七里の渡しの近くにあった案内図です。桑名宿は天保13(1843)年の調査(東海道宿村大概帳)で、人口8848人(男4390人・女4458人)、家数2544軒で、その内、本陣が2軒、脇本陣が4軒と旅籠が120軒ありました。宮宿に次いで、東海道で2番目の旅籠数でした。七里の渡しの近くに多くの旅籠や役所が集まっていました。しかし、残念ながら、今では往時の面影をしのぶことのできる場所は多くはありませんでした。

先に触れた脇本陣駿河屋跡(手前)です。現在は、高級料理旅館の「山月」が建っています。

その隣が大塚本陣船津屋跡。現在もそのままの名で、高級料亭「船津屋」になっています。

本陣跡から脇本陣跡に向かって戻ります。

七里の渡しの跡にあった「東海道」の案内標識です。ここから、この標識に従って、旧東海道に沿って桑名宿跡を歩くことにしました。

小さくて見えにくいのですが、案内図の中央右を上下(南北)に走るグレーの道が旧東海道です。七里の渡し付近には、船番所、高札場や丹波本陣など、桑名宿の中心となる施設が置かれていました。

旧東海道です。かつて、旅籠や料理屋が並んでいた川口町の通りを歩きます。

歩き始めてすぐ左側の更地になったところに、案内の石碑がありました。「左 船会所跡 右 問屋場跡」と書かれていました。船会所は旅人のために渡船の手配をした役所。旅人は乗船の申し込みをし料金を払い乗船していました。

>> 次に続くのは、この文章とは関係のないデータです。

AGORA2 Neisseria cinerea ATCC 14685: Drug metabolism
Organism: Neisseria cinerea ATCC 14685
6 reactions and 2 genes.
Reactions are grouped by the subsystem they have in other AGORA2 strains.

1. Chloramphenicol Microbiota nitroreduction
   Chloramphenicol + H+ + NADPH ⇌ H2O + NADP+ + Nitrosochloramphenicol  (cytoplasm)
   Genes: 546262.4.1542.peg or 546262.4.1839.peg

2. Cytochrome Cbb3 oxidase (Ubiquinol), periplasmatic
   4 H+ [cytoplasm] + 0.5 O2 [cytoplasm] + Ubiquinol-8 [cytoplasm] → H2O [cytoplasm] + 4 H+ [periplasm] + Ubiquinone-8 [cytoplasm]

3. Clonazepam Microbiota nitroreduction
   Clonazepam + 3 H+ + 3 NADPH ⇌ 7-Aminoclonazepam + 2 H2O + 3 NADP+  (cytoplasm)
   Genes: 546262.4.1542.peg or 546262.4.1839.peg

4. Nitric oxide reductase (Menaquinol), periplasmatic
   Menaquinol 8 [cytoplasm] + 2 Nitric oxide [periplasm] → H2O [periplasm] + Menaquinone 8 [cytoplasm] + Nitrous oxide [periplasm]

5. Nitrazepam Microbiota nitroreduction
   3 H+ + 3 NADPH + Nitrazepam, Benzalin, Neozepam ⇌ 7-Amino Nitrozepam + 2 H2O + 3 NADP+  (cytoplasm)
   Genes: 546262.4.1542.peg or 546262.4.1839.peg

6. NAD(P) transhydrogenase, periplasmatic, EC 1.6.1.1
   2 H+ [periplasm] + NADH [cytoplasm] + NADP+ [cytoplasm] → 2 H+ [cytoplasm] + NAD+ [cytoplasm] + NADPH [cytoplasm]
Organism: Anacardium occidentale
Source: CashewCyc enzyme list, placed on PMN pathways by enzyme name (computationally predicted pathway/genome database)

Reactions in order:
1. L-glutamate + H2O + NAD+ => 2-oxoglutarate + ammonium + NADH + H+ (EC 1.4.1.2)
   enzyme: NAD-dependent glutamate dehydrogenase, encoded by Anaoc.0002s1340, Anaoc.0161s0012, Anaoc.0004s1620, Anaoc.0077s0001, Anaoc.0005s1860

Genes (5): Anaoc.0002s1340, Anaoc.0161s0012, Anaoc.0004s1620, Anaoc.0077s0001, Anaoc.0005s1860

The pathway described above is: L-glutamate degradation I

Identifier: GLUTAMATE-DEG1-PWY
Synonyms: GDH shunt
Pathway class: L-glutamate Degradation
Evidence in the reference record: computational

Summary (from the reference record of this pathway):
Plants have evolved to capture available carbon and nitrogen and to maintain the balance of the two to meet different needs of cells for carbon and nitrogen compounds. The ammonia assimilation cycle, involving glutamine synthetase and glutamate synthase, and the glutamate dehydrogenase shunt (GDH shunt) play important roles in the maintenance of carbon and nitrogen balance. The former stores extra nitrogen in the form of glutamate, the latter returns carbons in the amino acid back to carbon metabolism. Under severe carbon shortage conditions, glutamate is converted to 2-oxoglutarate via the GDH shunt. 2-oxoglutarate then enters the TCA cycle and carbon metabolism. Plants lacking the capability of operating the GDH shunt, such as the glutamate dehydrogenase null mutants, have inhibited growth, especially under stress when carbon metabolism is in intense demand[PMID 8643469]. The GDH shunt is also thought to provide a means in maintaining the internal glutamate concentration which was shown remarkably constant in Arabidopsis leaves. The only enzyme involved in the GDH shunt, glutamate dehydrogenase, is NADH-dependent and is located in the mitochondria.
Aminoacyl-tRNA biosynthesis - Paracoccus mutanolyticus
KEGG pathway pmut00970
Organism: Paracoccus mutanolyticus (Prokaryotes > Bacteria > Alphaproteobacteria > Paracoccus)
Only part of this genome's gene assignments is listed here.
Class: Genetic Information Processing > Translation

## Reactions
- L-Tyrosine => L-Tyrosyl-tRNA(Tyr). ATP + L-Tyrosine + tRNA(Tyr) <=> AMP + Diphosphate + L-Tyrosyl-tRNA(Tyr) (R02918, EC 6.1.1.1). Catalysed by tyrosyl-tRNA synthetase: DPM13_04500.
- L-Asparaginyl-tRNA(Asn) => L-Aspartyl-tRNA(Asn). L-Asparaginyl-tRNA(Asn) + L-Glutamate + Orthophosphate + ADP <=> L-Aspartyl-tRNA(Asn) + L-Glutamine + ATP + H2O (R04212, EC 6.3.5.6). Catalysed by aspartyl-tRNA(Asn)/glutamyl-tRNA(Gln) amidotransferase subunit A: gatA (DPM13_11845).
- Glutaminyl-tRNA => L-Glutamyl-tRNA(Gln). Glutaminyl-tRNA + L-Glutamate + Orthophosphate + ADP <=> L-Glutamyl-tRNA(Gln) + L-Glutamine + ATP + H2O (R03905, EC 6.3.5.7). Catalysed by aspartyl-tRNA(Asn)/glutamyl-tRNA(Gln) amidotransferase subunit A: gatA.
- Glycine => Glycyl-tRNA(Gly). ATP + Glycine + tRNA(Gly) <=> AMP + Diphosphate + Glycyl-tRNA(Gly) (R03654, EC 6.1.1.14). Catalysed by glycyl-tRNA synthetase alpha chain: DPM13_11630.
- L-Isoleucine => L-Isoleucyl-tRNA(Ile). ATP + L-Isoleucine + tRNA(Ile) <=> AMP + Diphosphate + L-Isoleucyl-tRNA(Ile) (R03656, EC 6.1.1.5). Catalysed by isoleucyl-tRNA synthetase: DPM13_17225.
- L-Leucine => L-Leucyl-tRNA. ATP + L-Leucine + tRNA(Leu) <=> AMP + Diphosphate + L-Leucyl-tRNA (R03657, EC 6.1.1.4). Catalysed by leucyl-tRNA synthetase: DPM13_07515.
- L-Lysine => L-Lysyl-tRNA. ATP + L-Lysine + tRNA(Lys) <=> AMP + Diphosphate + L-Lysyl-tRNA (R03658, EC 6.1.1.6). Catalysed by lysyl-tRNA synthetase, class I: DPM13_19255.
- L-Methionyl-tRNA + 10-Formyltetrahydrofolate <=> Tetrahydrofolate + N-Formylmethionyl-tRNA (R03940, EC 2.1.2.9). Catalysed by methionyl-tRNA formyltransferase: DPM13_04960.
- L-Phenylalanine => L-Phenylalanyl-tRNA(Phe). ATP + L-Phenylalanine + tRNA(Phe) <=> AMP + Diphosphate + L-Phenylalanyl-tRNA(Phe) (R03660, EC 6.1.1.20). Catalysed by phenylalanyl-tRNA synthetase alpha chain: DPM13_10815.
- L-Tryptophan => L-Tryptophanyl-tRNA(Trp). ATP + L-Tryptophan + tRNA(Trp) <=> AMP + Diphosphate + L-Tryptophanyl-tRNA(Trp) (R03664, EC 6.1.1.2). Catalysed by tryptophanyl-tRNA synthetase: trpS (DPM13_00825).
- L-Glutamate => L-Glutamyl-tRNA(Glu). tRNA(Glu) + L-Glutamate + ATP <=> L-Glutamyl-tRNA(Glu) + Diphosphate + AMP (R05578, EC 6.1.1.17). Catalysed by glutamyl-tRNA synthetase: DPM13_02185.
- L-Seryl-tRNA(Sec) => L-Selenocysteinyl-tRNA(Sec). L-Seryl-tRNA(Sec) + Selenophosphoric acid <=> L-Selenocysteinyl-tRNA(Sec) + Orthophosphate (R08219, EC 2.9.1.1). Catalysed by L-seryl-tRNA(Ser) seleniumtransferase: DPM13_07985.

## Other genes on the map
- DPM13_14780: tRNA-Ile [K14227]
- DPM13_19325: tRNA-Ser [K14233]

問屋場は人足や馬の継ぎ立てを行った役所。東海道は人足100人、馬100疋を常備していました。乗船場所も問屋場も所在地はわからないそうです。

街道に埋まっていた「井」のプレートです。「通り井」の跡だそうです。桑名は地下水に塩が混じるため、寛永3(1626)年、町屋川(外堀)から水を引いて水道をつくり主要道路の中央に正方形の升をつけて、町の人々が利用していたといわれています。その升があったところに、このプレートを埋めているそうです。

その先の交差点です。これは西(右)側のJR桑名駅に向かう道、「八間通り」を撮影しました。ここから、駅方面に向かって歩きます。

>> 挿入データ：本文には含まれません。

MapMan bin: Amino acid metabolism > degradation > branched-chain amino acid > acyl-CoA dehydrogenase oxidation > ETF electron transfer flavoprotein heterodimer > subunit alpha
Species: Eucalyptus grandis
Database: MapMan bin assignment (PLAZA 5.0)
Identifier: 4.2.7.8.1.1
Parent terms: is a Amino acid metabolism > degradation > branched-chain amino acid > acyl-CoA dehydrogenase oxidation > ETF electron transfer flavoprotein heterodimer

Genes assigned to this bin (1):
- LOC104448341 (electron transfer flavoprotein subunit alpha, mitochondrial)
Organism: Capsicum annuum
Source: MapMan bin assignment (PLAZA 5.0)

Genes assigned to this bin (1):
- CAN.G311.92

MapMan bin: RNA processing > RNA modification > pseudouridylation > tRNA pseudouridine synthase (Pus10)
Identifier: 16.5.3.5
Parent terms: is a RNA processing > RNA modification > pseudouridylation
A KEGG organism pathway
Organism: Pectobacterium polaris (Prokaryotes > Bacteria > Enterobacteria > Pectobacterium)
Only part of this genome's gene assignments is listed here.

## Reactions
* 5-Fluoromuconolactone => 2-Maleylacetate. 5-Fluoromuconolactone + H2O <=> 2-Maleylacetate + Hydrofluoric acid (R08120, EC 3.1.1.45). Catalysed by carboxymethylenebutenolidase: BJK05_17440.
* 4-Fluoromuconolactone => 2-Maleylacetate. 4-Fluoromuconolactone + H2O <=> 2-Maleylacetate + Hydrofluoric acid (R08121, EC 3.1.1.45). Catalysed by carboxymethylenebutenolidase: BJK05_17440.

The pathway described above: Fluorobenzoate degradation - Pectobacterium polaris
KEGG pathway ppoa00364
Class: Metabolism > Xenobiotics biodegradation and metabolism
# RNA processing > RNA 3'-end processing > mRNA polyadenylation > Cleavage and Polyadenylation Specificity Factor (CPSF) complex > ubiquitin ligase component PQT3/MPE1

Organism: Anthoceros agrestis
Source: MapMan bin assignment (PLAZA 5.0)

Genes assigned to this bin (1):
- AagrBONN_evm.TU.Sc2ySwM_362.299

Identifier: 16.3.1.2.8
Parent terms: is a RNA processing > RNA 3'-end processing > mRNA polyadenylation > Cleavage and Polyadenylation Specificity Factor (CPSF) complex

10分ぐらい歩いたところで、左側に寺町通り商店街を見つけました。

この日は「三」がつく日でしたので、三八市が開かれていました。江戸時代には、商店街の南魚町は市場になっていたそうです。

「時雨蛤(しぐれはまぐり)」の看板。駅前に総本店のある貝新のお店がありました。「東海道宿村大概帳」には「桑名宿は、蛤、時雨蛤、白魚、干白魚、名物なり」と書かれています。「桑名の焼き蛤」で知られていますが、桑名では蛤は「焼き蛤」か「煮蛤」にして食べられていました。「時雨蛤」はこの「煮蛤」のことで、江戸時代から土産物として知られていました。

これは、商店街にある桑名別院、本統寺の山門です。三重県内の真宗大谷派の中心道場で「御坊さん」と呼ばれています。

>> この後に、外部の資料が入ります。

Organism: Bremerella volcania Pan97, genome GCF_007748115.1 (Planctomycetota); 10 of 12 orthologous groups of one pathway present.

- ModA, ABC-type molybdate transport system, periplasmic component (COG0725): Pan97_RS13370 (WP_144973308.1, 268 aa)
- ModB, ABC-type molybdate transport system, permease component (COG4149): Pan97_RS13375 (WP_144973310.1, 231 aa)
- MoaA, GTP 3',8-cyclase MoaA (COG2896; EC 4.1.99.22): Pan97_RS16570 (WP_144974434.1, 335 aa)
- MoaC, Molybdenum cofactor biosynthesis enzyme MoaC (COG0315; EC 4.6.1.17): Pan97_RS11465 (WP_144972627.1, 163 aa)
- MoaE, Molybdopterin synthase catalytic subunit MoaE (COG0314; EC 2.8.1.12): Pan97_RS16565 (WP_144974432.1, 147 aa)
- MoaD, Molybdopterin synthase sulfur carrier subunit MoaD (COG1977; EC 2.8.1.12): Pan97_RS16560 (WP_144974430.1, 81 aa), Pan97_RS19635 (WP_144975555.1, 87 aa), Pan97_RS20945 (WP_144976021.1, 91 aa)
- MobA, Molybdopterin-guanine dinucleotide biosynthesis protein A (COG0746; EC 2.7.7.77): Pan97_RS02305 (WP_144970388.1, 211 aa)
- ThiF, Molybdopterin biosynthesis adenylyltransferase (COG0476; EC 2.7.7.80): Pan97_RS08060 (WP_144971592.1, 222 aa), Pan97_RS21285 (WP_144976135.1, 348 aa)
- MoeA, Molybdopterin Mo-transferase (COG0303; EC 2.10.1.1): Pan97_RS25860 (WP_144977914.1, 403 aa)
- MoaB, Molybdopterin adenylyltransferase MoaB/MogA (COG0521; EC 2.7.7.75): Pan97_RS03805 (WP_144970822.1, 179 aa)
Not found in this genome: ModC (COG4148), MobB (COG1763)

Pathway or system: Molybdopterin biosynthesis.
Molybdopterin biosynthesis in Gloeothece verrucosa PCC 7822

Genome GCF_000147335.1 (Cyanobacteriota); 10 of 12 orthologous groups present.

- ModA, ABC-type molybdate transport system, periplasmic component (COG0725): CYAN7822_RS27755 (WP_013334291.1, 263 aa), CYAN7822_RS27765 (WP_013334293.1, 269 aa)
- ModB, ABC-type molybdate transport system, permease component (COG4149): CYAN7822_RS27760 (WP_013334292.1, 616 aa)
- MoaA, GTP 3',8-cyclase MoaA (COG2896; EC 4.1.99.22): CYAN7822_RS20770 (WP_013324216.1, 329 aa)
- MoaC, Molybdenum cofactor biosynthesis enzyme MoaC (COG0315; EC 4.6.1.17): CYAN7822_RS22340 (WP_013324515.1, 164 aa)
- MoaE, Molybdopterin synthase catalytic subunit MoaE (COG0314; EC 2.8.1.12): CYAN7822_RS04015 (WP_013320964.1, 166 aa)
- MoaD, Molybdopterin synthase sulfur carrier subunit MoaD (COG1977; EC 2.8.1.12): CYAN7822_RS08350 (WP_013321809.1, 92 aa), CYAN7822_RS25395 (WP_013325122.1, 86 aa)
- MobA, Molybdopterin-guanine dinucleotide biosynthesis protein A (COG0746; EC 2.7.7.77): CYAN7822_RS15830 (WP_013323285.1, 208 aa)
- ThiF, Molybdopterin biosynthesis adenylyltransferase (COG0476; EC 2.7.7.80): CYAN7822_RS05360 (WP_013321216.1, 387 aa), CYAN7822_RS18025 (WP_013323691.1, 268 aa)
- MoeA, Molybdopterin Mo-transferase (COG0303; EC 2.10.1.1): CYAN7822_RS20200 (WP_013324110.1, 411 aa)
- MoaB, Molybdopterin adenylyltransferase MoaB/MogA (COG0521; EC 2.7.7.75): CYAN7822_RS00765 (WP_013320321.1, 171 aa)
Not found in this genome: ModC (COG4148), MobB (COG1763)
# Mismatch repair - Streptomyces incarnatus
KEGG pathway sinn03430
Organism: Streptomyces incarnatus (Prokaryotes > Bacteria > Actinomycetota > Streptomyces)
Class: Genetic Information Processing > Replication and repair

DNA mismatch repair (MMR) is a highly conserved biological pathway that plays a key role in maintaining genomic stability. MMR corrects DNA mismatches generated during DNA replication, thereby preventing mutations from becoming permanent in dividing cells. MMR also suppresses homologous recombination and was recently shown to play a role in DNA damage signaling. Defects in MMR are associated with genome-wide instability, predisposition to certain types of cancer including HNPCC, resistance to certain chemotherapeutic agents, and abnormalities in meiosis and sterility in mammalian systems. The Escherichia coli MMR pathway has been extensively studied and is well characterized. In E. coli, the mismatch-activated MutS-MutL-ATP complex licenses MutH to incise the nearest unmethylated GATC sequence. UvrD and an exonuclease generate a gap. This gap is filled by pol III and DNA ligase. The GATC sites are then methylated by Dam. Several human MMR proteins have been identified based on their homology to E. coli MMR proteins. These include human homologs of MutS and MutL. Although E. coli MutS and MutL proteins are homodimers, human MutS and MutL homologs are heterodimers. The role of hemimethylated dGATC sites as a signal for strand discrimination is not conserved from E. coli to human. Human MMR is presumed to be nick-directed in vivo, and is thought to discriminate daughter and template strands using a strand-specific nick.

## Genes
- ABB07_13185: ATP-dependent DNA helicase [K03657; EC 5.6.2.4]
- ABB07_13205: ATP-dependent DNA helicase [K03657; EC 5.6.2.4]
- ABB07_14940: ATP-dependent DNA helicase PcrA [K03657; EC 5.6.2.4]
- ABB07_13790: exodeoxyribonuclease VII large subunit [K03601; EC 3.1.11.6]
- ABB07_13795: exodeoxyribonuclease VII small subunit [K03602; EC 3.1.11.6]
- ABB07_19210: single-stranded DNA-binding protein [K03111]
- ABB07_24665: single-stranded DNA-binding protein [K03111]
- ABB07_28040: DNA polymerase III subunit alpha [K02337; EC 2.7.7.7]
- ABB07_19060: DNA polymerase III subunit beta [K02338; EC 2.7.7.7]
- ABB07_32385: DNA polymerase III subunit beta [K02338; EC 2.7.7.7]
- ABB07_19830: DNA polymerase III subunit gamma/tau [K02343; EC 2.7.7.7]
- ABB07_25330: hypothetical protein [K02340; EC 2.7.7.7]
- ABB07_17280: DNA polymerase III subunit delta' [K02341; EC 2.7.7.7]
- ABB07_07930: DNA polymerase III subunit epsilon [K02342; EC 2.7.7.7]
- ABB07_29375: DNA polymerase III subunit epsilon [K02342; EC 2.7.7.7]
- ABB07_31110: DNA polymerase III subunit epsilon [K02342; EC 2.7.7.7]
- ABB07_11620: NAD-dependent DNA ligase LigA [K01972; EC 6.5.1.2]
Potri.007G066200, Potri.001G261600, Potri.T104700, Potri.008G212100, Potri.001G349300, Potri.010G079600, Potri.T164900, Potri.006G100500, Potri.008G049000, Potri.015G120600, Potri.018G037000, Potri.008G155400, Potri.014G047300, Potri.017G150900, Potri.009G126200, Potri.011G043600, Potri.016G001600, Potri.015G050400, Potri.001G128700, Potri.016G131200, Potri.015G016400, Potri.005G033300, Potri.001G190400, Potri.001G129700, Potri.014G028000,
Potri.018G148900, Potri.006G148200, Potri.019G045400, Potri.001G428500, Potri.014G033300, Potri.010G082500, Potri.001G365200, Potri.014G032000, Potri.T146200, Potri.001G218100, Potri.008G013600, Potri.004G150400, Potri.004G014500, Potri.009G154600, Potri.014G063100, Potri.008G025100, Potri.018G048100, Potri.009G081800, Potri.017G140100, Potri.001G310600, Potri.010G250200, Potri.003G027400, Potri.011G052700, Potri.004G221700, Potri.015G015100,
Potri.018G006600, Potri.014G184700, Potri.010G012200, Potri.001G126900, Potri.007G066100, Potri.001G325700, Potri.005G094700, Potri.003G012400, Potri.008G225700, Potri.005G107900, Potri.010G180700, Potri.015G119300, Potri.015G071200, Potri.013G075900, Potri.015G069100, Potri.009G070000, Potri.008G043000, Potri.014G065000, Potri.014G088000, Potri.006G168500, Potri.012G011500, Potri.005G259100, Potri.005G018000, Potri.014G062700, Potri.008G135900,
Potri.T129900, Potri.010G019400, Potri.004G113700, Potri.006G034600, Potri.018G075800, Potri.016G101900, Potri.006G161700, Potri.014G145700, Potri.015G021200, Potri.005G036300, Potri.012G068300, Potri.003G133800, Potri.007G065700, Potri.016G063500, Potri.005G197800, Potri.005G026600, Potri.009G094200, Potri.010G192700, Potri.016G092500, Potri.012G100200, Potri.001G265600, Potri.018G119200

Regulon: Potri.011G056900 targets
One subsystem of EMBL GEMs Fuerstia marisgermanicae NH11, a genome-scale metabolic model of Fuerstia marisgermanicae NH11: 3 reactions and 1 gene.
The model file names no subsystems; reactions are grouped by the subsystem or pathway that their identifiers have in BiGG, VMH, KEGG or MetaCyc.

1. Glyoxalate carboligase, EC 4.1.1.47
   2 Glyoxylate + H+ -> 2-Hydroxy-3-oxopropanoate + CO2  (cytosol)

2. Glycolate dehydrogenase (NAD), EC 1.1.1.79
   Glyoxylate + H+ + Nicotinamide adenine dinucleotide - reduced -> Glycolate + Nicotinamide adenine dinucleotide  (cytosol)
   Genes: WP_099091926.1

3. Glycolate dehydrogenase (NADP), EC 1.1.1.79
   Glyoxylate + H+ + Nicotinamide adenine dinucleotide phosphate - reduced -> Glycolate + Nicotinamide adenine dinucleotide phosphate  (cytosol)
   Genes: WP_099091926.1

Subsystem: Glyoxylate Metabolism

ここには商店街と並んで流れる水路がありました。ここは桑名城の外堀、惣構(そうがまえ)があったところです。大山田川と町屋川の流れを変えてつくったそうです。

八間通りに戻り、駅方面に向かって歩くとすぐ右側に海蔵寺がありました。「宝暦治水薩摩義士之碑」と書かれた石碑が建っています。輪中を取り囲み、入り組んで流れていた木曽川・長良川・揖斐川の分流治水工事を、幕府から命じられた薩摩藩は、宝暦4(1754)年から1年3ヶ月かけて工事を完成させました。しかし、難事業のため、薩摩藩の全収入の2年分以上を費やしたことなどの責任をとり、総奉行の家老平田靭負(ゆきえ)が切腹するなど、多くの犠牲者を出しました。犠牲になった薩摩藩士の墓所がここに設けられていました。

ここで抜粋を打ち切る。